Y después, le regaló una caricia innecesaria, abominable.
*
El cuento estaba sobre la mesa del salón, desgastado por innumerables lecturas entre cucharadas de papilla y sueño acumulado. Sus páginas estaban manchadas de leche y frutas trituradas. Sabían a bebé inquieto.
Cubrió el trayecto que la separaba del cuarto de David y entró. Todo seguía igual: las paredes verdes con sus estantes vacíos, la cuna aburrida y su bostezo de muerte, las bolitas de polvo que se lo iban comiendo todo poquito a poco, con la voracidad del abandono.
La cuna. ¿Por qué Antonio nunca dijo nada de desmontar la cuna y bajarla al trastero, como el resto de los juguetes y la ropa del bebé? Marta se miró los pies y determinó que debía de ser cosa de esa gente de TEDEC. Un requisito más para el éxito del Proyecto Ánima, que entre otras cosas obligaba a Antonio a mentir y a quererla de una forma extraña e incompleta.
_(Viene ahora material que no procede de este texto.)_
Disease: multiple mitochondrial dysfunctions syndrome 4
Species: Homo sapiens
Database: Rat Genome Database disease ontology annotations
Description: A multiple mitochondrial dysfunctions syndrome that is characterized by normal development for the first months of life, followed by progressive loss of motor and social skills with hypotonia, spasticity, and nystagmus, resulting in death in early childhood, and has material basis in autosomal recessive inheritance of homozygous or compound heterozygous mutation in the iron-sulfur cluster assembly 2 gene on chromosome 14q24.
Identifier: DOID:0080136
Synonyms: ISCA2-related condition; MMDS4
Parent terms: is a autosomal recessive disease; is a multiple mitochondrial dysfunctions syndrome
Evidence codes: IAGP association of genotype and phenotype

Genes annotated directly (1):
- ISCA2 (iron-sulfur cluster assembly 2): IAGP from OMIM; IAGP from ClinVar PMID:25539947; IAGP from ClinVar PMID:25741868; 2 more
Organism: Homo sapiens
Source: Enrichr library Virus-Host PPI P-HIPSTer 2020
Set type: human proteins that interact, or are predicted to interact, with a virus or viral protein
Resource: http://phipster.org/

Genes (20):
- ATAD3A (ATPase family AAA domain containing 3A)
- ATM (ATM serine/threonine kinase)
- BRCA1 (BRCA1 DNA repair associated)
- GRB2 (growth factor receptor bound protein 2)
- PSMC4 (proteasome 26S subunit, ATPase 4)
- SFN (stratifin)
- SRC (SRC proto-oncogene, non-receptor tyrosine kinase)
- STAT1 (signal transducer and activator of transcription 1)
- STAT3 (signal transducer and activator of transcription 3)
- TAP2 (transporter 2, ATP binding cassette subfamily B member)
- TERF1 (telomeric repeat binding factor 1)
- TERF2 (telomeric repeat binding factor 2)
- TK1 (thymidine kinase 1)
- VCP (valosin containing protein)
- YWHAB (tyrosine 3-monooxygenase/tryptophan 5-monooxygenase activation protein beta)
- YWHAE (tyrosine 3-monooxygenase/tryptophan 5-monooxygenase activation protein epsilon)
- YWHAG (tyrosine 3-monooxygenase/tryptophan 5-monooxygenase activation protein gamma)
- YWHAH (tyrosine 3-monooxygenase/tryptophan 5-monooxygenase activation protein eta)
- YWHAQ (tyrosine 3-monooxygenase/tryptophan 5-monooxygenase activation protein theta)
- YWHAZ (tyrosine 3-monooxygenase/tryptophan 5-monooxygenase activation protein zeta)

Set: Human rhinovirus B42 2C
Relations of Homo sapiens ITPR2 in curated interaction databases, through Pathway Commons

ITPR2 interacts with ANLN (BioGRID) [PMID 31586073]; ATG16L1 (BioGRID) [PMID 30196744]; ATP2A1 (BioGRID) [PMID 34079125]; B3GAT1 (BioGRID) [PMID 34079125]; BANK1 (HPRD) [PMID 11782428]; BBOX1 (IntAct/BioGRID) [PMID 26186194, 28514442, 33961781]; BCAP31 (BioGRID) [PMID 34079125]; BCL2L1 (BIND) [PMID 16179951]; BCL2L10 (IntAct) [PMID 27995898]; BMI1 (IntAct/BioGRID) [PMID 34316702]; BTF3 (BioGRID) [PMID 33644029]; BUB1B (BioGRID) [PMID 36736316]; C3orf52 (BioGRID) [PMID 33961781]; C5AR1 (BioGRID) [PMID 33961781]; CA8 (IntAct/BioGRID) [PMID 26186194, 28514442, 33961781]; CABP2 (BioGRID) [PMID 33961781]; CACNG2 (IntAct/BioGRID) [PMID 26186194, 28514442, 33961781]; CALD1 (BioGRID) [PMID 35271311]; CALM1 (BioGRID) [PMID 35271311]; CALM2 (BioGRID) [PMID 35271311]; CALM3 (BioGRID) [PMID 35271311]; CAMK2A (IntAct/BioGRID) [PMID 32707033]; CAMK2B (IntAct/BioGRID) [PMID 32707033]; CAMK2D (IntAct/BioGRID) [PMID 29426014, 32707033]; CAMK2G (IntAct/BioGRID) [PMID 32707033].
ITPR2 interacts with CAPZA2 (IntAct/BioGRID) [PMID 26496610]; CAPZB (BioGRID) [PMID 35271311]; CCDC8 (BioGRID) [PMID 24711643]; CCR6 (BioGRID) [PMID 33961781]; CDC42 (BioGRID) [PMID 31871319]; CHRNA3 (IntAct/BioGRID) [PMID 28514442, 33961781]; CNPY3 (BioGRID) [PMID 36966971]; CTDNEP1 (IntAct/BioGRID) [PMID 27880917]; CYP2C9 (BioGRID) [PMID 34079125]; DERL1 (BioGRID) [PMID 34079125]; DHFR2 (BioGRID) [PMID 34079125]; DNAJC1 (BioGRID) [PMID 33957083]; DNAJC16 (BioGRID) [PMID 33957083]; DNAJC25 (BioGRID) [PMID 33957083]; ECT2 (BioGRID) [PMID 31586073]; EIF4G1 (IntAct/BioGRID) [PMID 30021884]; ELOVL5 (BioGRID) [PMID 34079125]; EMD (BioGRID) [PMID 34079125]; ERGIC1 (BioGRID) [PMID 34079125]; ESR2 (BioGRID) [PMID 29509190]; EXOC1 (IntAct) [PMID 31413325]; FKBP8 (BioGRID) [PMID 32877691]; GJA1 (BioGRID) [PMID 34079125]; GJD3 (BioGRID) [PMID 34079125]; GPR17 (BioGRID) [PMID 33961781].
ITPR2 interacts with HAX1 (BioGRID) [PMID 32877691]; HERC2 (BioGRID) [PMID 25476789]; HNF4A (BIND) [PMID 14988562]; HSD17B11 (BioGRID) [PMID 34079125]; HSD3B7 (BioGRID) [PMID 34079125]; IPPK (IntAct/BioGRID) [PMID 28514442, 33961781]; IRAG1 (BioGRID) [PMID 33961781]; ITPR3 (BioGRID) [PMID 35271311]; KIF14 (BioGRID) [PMID 31586073]; KIF20A (BioGRID) [PMID 31586073]; KIF23 (BioGRID) [PMID 31586073]; L3MBTL2 (IntAct/BioGRID) [PMID 28514442, 33961781]; LAMP3 (BioGRID) [PMID 34079125]; LINC01554 (BioGRID) [PMID 30809309]; LMAN1 (BioGRID) [PMID 34079125]; LNPK (BioGRID) [PMID 34079125]; LPAR1 (IntAct/BioGRID) [PMID 26186194, 28514442]; MAD2L2 (BioGRID) [PMID 30154076]; MAGEA9 (BioGRID) [PMID 33961781]; MAGEA9B (BioGRID) [PMID 33961781]; MYH9 (IntAct/BioGRID) [PMID 26496610]; NUP107 (IntAct/BioGRID) [PMID 26496610]; NUP155 (BioGRID) [PMID 34079125]; NXF1 (BioGRID) [PMID 22658674]; OTULINL (BioGRID) [PMID 31056421].
ITPR2 interacts with P2RY12 (IntAct/BioGRID) [PMID 26186194, 28514442, 33961781]; PPL (BioGRID) [PMID 33961781]; PRC1 (BioGRID) [PMID 31586073]; PRKACA (BioGRID/HPRD) [PMID 11694504, 33957083]; PRKN (BioGRID) [PMID 35256949]; PSMC3 (BioGRID) [PMID 26186194]; PTPN1 (BioGRID) [PMID 32877691]; PXMP2 (BioGRID) [PMID 34079125]; RAB11A (BioGRID) [PMID 34079125]; RAB29 (IntAct/BioGRID) [PMID 28514442, 33961781]; RAB7A (BioGRID) [PMID 34432599]; RAB9A (BioGRID) [PMID 34079125]; RASEF (BioGRID) [PMID 33961781]; REEP5 (BioGRID) [PMID 34079125]; RHOA (BioGRID) [PMID 31871319]; RIGI (BioGRID) [PMID 32513696]; RNF123 (BioGRID) [PMID 29676528]; RPN1 (BioGRID) [PMID 32788342, 34079125]; RPN2 (BioGRID) [PMID 34079125]; SEC61B (BioGRID) [PMID 34079125]; SEC62 (BioGRID) [PMID 34079125]; SGF29 (BioGRID) [PMID 33961781]; SIRT6 (BioGRID) [PMID 34244565]; SLC15A3 (IntAct/BioGRID) [PMID 30833792]; SLC25A46 (BioGRID) [PMID 32877691].
ITPR2 interacts with SOX2 (BioGRID) [PMID 34732716]; SSR1 (BioGRID) [PMID 34079125]; ST7 (BioGRID) [PMID 29395067]; TAFA4 (IntAct/BioGRID) [PMID 28514442, 33961781]; TESPA1 (IntAct/BioGRID) [PMID 26186194, 28514442, 33961781]; TGOLN2 (BioGRID) [PMID 35696571]; TMT1A (BioGRID) [PMID 34079125]; TNNC2 (BioGRID) [PMID 33961781]; TOP3B (BioGRID) [PMID 35748872]; TPRA1 (BioGRID) [PMID 33961781]; TRIM67 (BioGRID) [PMID 36215168]; TRPC1 (HPRD) [PMID 11336651]; TRPC4 (IntAct/BioGRID/HPRD) [PMID 11163362]; UNC93B1 (IntAct/BioGRID) [PMID 30833792]; VIRMA (BioGRID) [PMID 29507755]; ZNRF4 (IntAct/BioGRID) [PMID 28514442, 33961781]; ZRANB1 (BioGRID) [PMID 33853758, 35944360].
Organism: Homo sapiens
Source: Harmonizome dataset dbGAP Gene-Trait Associations
Set type: trait
Association: gene-trait associations curated from genetic association studies
Measurement: genetic association by data aggregation from genome-wide association and other genetic association studies

Genes (36):
CELSR2, APOB, TOMM40, CR1L, S1PR2, IGSF5, FADS3, LDLR, FAM222B, DNM2, FADS1, TMEM258, MYRF, SIK3, FADS2, HMGCR, EPHA6, CR1, FDFT1, USP24, C19orf38, DOCK7, PCSK9, DICER1-AS1, TRPM3,
VTI1A, ITGB1, GPC6, SMARCA4, CERT1, ABCA5, CARM1, GLIS3, BBC3, STK32B, BCAP29

Gene list: Lipoproteins, LDL
Cholesterol which is contained in or bound to low density lipoproteins (LDL), including CHOLESTEROL ESTERS and free cholesterol. (Experimental Factor Ontology, EFO_0004195)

No importaba, a ella le gustaba la cunita de David. Se asomó adentro y metió la mano por debajo de las sábanas hasta palpar la superficie áspera del plástico. Buscó el escucha-bebés roto, pero no lo encontró. Sin embargo, el protector estaba cubierto de bolitas pequeñas y pegajosas. Marta sacó mías cuantas y se las llevó a la cara. Eran caramelitos de fresa, dulces como una muerte violeta.
Se metió todos cuantos pudo en la boca y se reclinó contra los barrotes de la cuna. Comenzó a leer con la boca llena de azúcar: «¡Ey!, Jimmy, cariño; ¿qué hiciste con mi niño?».